The reason I don't like the second stanza is because laying back and watching the planets is something we can do from earth, really. Well, you know, not really. But could we do it any better from the moon? Because there's less atmosphere? That's actually a science question.

The other reason is you dismiss Mercury, Mars, Venus, and Neptune just by name. You name them, think that naming them is enough of a part in the poem, and then let them go, instead of appreciating something unique about them the way you did with Saturn.
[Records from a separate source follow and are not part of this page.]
Organism: Homo sapiens
Source: Rat Genome Database disease ontology annotations
Evidence codes: EXP inferred from experiment; IAGP association of genotype and phenotype

Genes annotated directly (1):
- MYD88 (MYD88 innate immune signal transduction adaptor): EXP from CTD; IAGP from ClinVar; IAGP from OMIM; 3 more

Disease: Immunodeficiency 68
An autosomal recessive primary immunodeficiency characterized by severe systemic and invasive bacterial infections beginning in infancy or early childhood. (OMIM)
Identifier: DOID:9001436
Synonyms: MYD88D; MYD88 deficiency; PYOGENIC BACTERIAL INFECTIONS DUE TO MYD88 DEFICIENCY; Recurrent Pyogenic Bacterial Infections Due To MYD88 Deficiency
Parent terms: is a bacterial infectious disease; is a primary immunodeficiency disease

I almost like what you did with the third stanza, but it's too explain-y. It's not wrapped up in anything poetic, and it looks too clearly at itself. It's like saying, "This poem is about stretching your imagination to wonder what it would feel like to be a human out in space." That continues to the last stanza, but the last stanza goes even further away from the point, so it's even worse, at least in my vision of the poem.

Of course, this is all with the understanding that my vision of the poem is as something emerging from the first line. My suggestion is focusing on quiet, graceful actions that blend real actions on earth with the celestial scene, not falling into absurdity just because it's space, BUT you might find that what you actually need to do is just change up that first line so it fits with the rest like you wanted it to.

Anyway, if you have questions or comments, PM or wall post me, please.

Good luck, and keep writing!




Mochi says...


I ran out of steam after the second stanza I guess you could tell xD I felt like I needed to end it because as a single stanza it felt weird.